The available functions for each GPIO are:
Function Code
Peripheral
Example Use
GPIO_FUNC_SIO
Software I/O
Digital read/write (default)
GPIO_FUNC_SPI
SPI
Flash, displays, sensors
GPIO_FUNC_UART
UART
Serial console, GPS modules
GPIO_FUNC_I2C
I2C
OLED displays, IMUs, EEPROMs
GPIO_FUNC_PWM
PWM
LED dimming, motor control
GPIO_FUNC_PIO
PIO (Programmable I/O)
Custom protocols, WS2812 LEDs
GPIO_FUNC_USB
USB
USB D+/D- (GP15/GP16 only)
Not every GPIO supports every function. The RP2040 datasheet (Section 2.19.2) contains the full function mapping table. For example, SPI0’s MOSI can appear on GP3, GP7, or GP19, but not on GP0. The SDK will not warn you if you assign an invalid function to a pin; the peripheral simply will not work.
#include"pico/stdlib.h"
#include"hardware/gpio.h"
/* Configure GP15 as a PWM output */
gpio_set_function(15, GPIO_FUNC_PWM);
/* Configure GP0 and GP1 as UART0 TX and RX */
gpio_set_function(0, GPIO_FUNC_UART);
gpio_set_function(1, GPIO_FUNC_UART);
/* Configure GP4 and GP5 as I2C0 SDA and SCL */
gpio_set_function(4, GPIO_FUNC_I2C);
gpio_set_function(5, GPIO_FUNC_I2C);
When a GPIO is set to SIO (the default), you control it directly through the SDK functions gpio_put(), gpio_get(), gpio_set_dir(), and so on. When set to a peripheral function, the peripheral takes over, and SIO calls have no effect on that pin.
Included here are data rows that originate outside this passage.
One subsystem of Published model iAI549, a genome-scale metabolic model of an organism that the file does not name: 4 reactions and 6 genes.
The model file names no subsystems; reactions are grouped by the subsystem or pathway that their identifiers have in BiGG, VMH, KEGG or MetaCyc.

1. mercury II reductase
   Mercury charged 2 + Nicotinamide adenine dinucleotide phosphate reduced <-> H + Mercury uncharged + NADP+  (cytosol)
   Genes: 188

2. Homospermidine synthase, EC 2.5.1.44
   2 Putrescine -> Homospermidine + Ammonium  (cytosol)

3. pyruvate synthase
   CoA + 2 ferredoxin oxidized 24Fe 4S + Pyruvate <-> Acetyl CoA + CO2 + 2 ferredoxin reduced 24Fe 4S + H  (cytosol)
   Genes: 181 and 182 and 183 and 184

4. pyruvate phosphate dikinase, EC 2.7.9.1
   ATP + Phosphate + Pyruvate -> AMP + H + Phosphoenolpyruvate + Diphosphate  (cytosol)
   Genes: 129

Genes: 188, 181, 182, 183, 184, 129

Subsystem: Central Metabolism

Pull-Up and Pull-Down Resistors
Each GPIO has configurable internal pull-up and pull-down resistors (roughly 50K to 80K ohms). These are useful for buttons and open-drain signals:
/* Enable internal pull-up on GP14 (useful for a button to GND) */
gpio_pull_up(14);
/* Enable internal pull-down on GP14 */
gpio_pull_down(14);
/* Disable both pulls */
gpio_disable_pulls(14);
PWM Slice Architecture
The RP2040 has 8 PWM slices, numbered 0 through 7. Each slice contains a 16-bit counter and two output channels, A and B. Both channels in a slice share the same counter and frequency, but each channel has its own independent duty cycle (compare level).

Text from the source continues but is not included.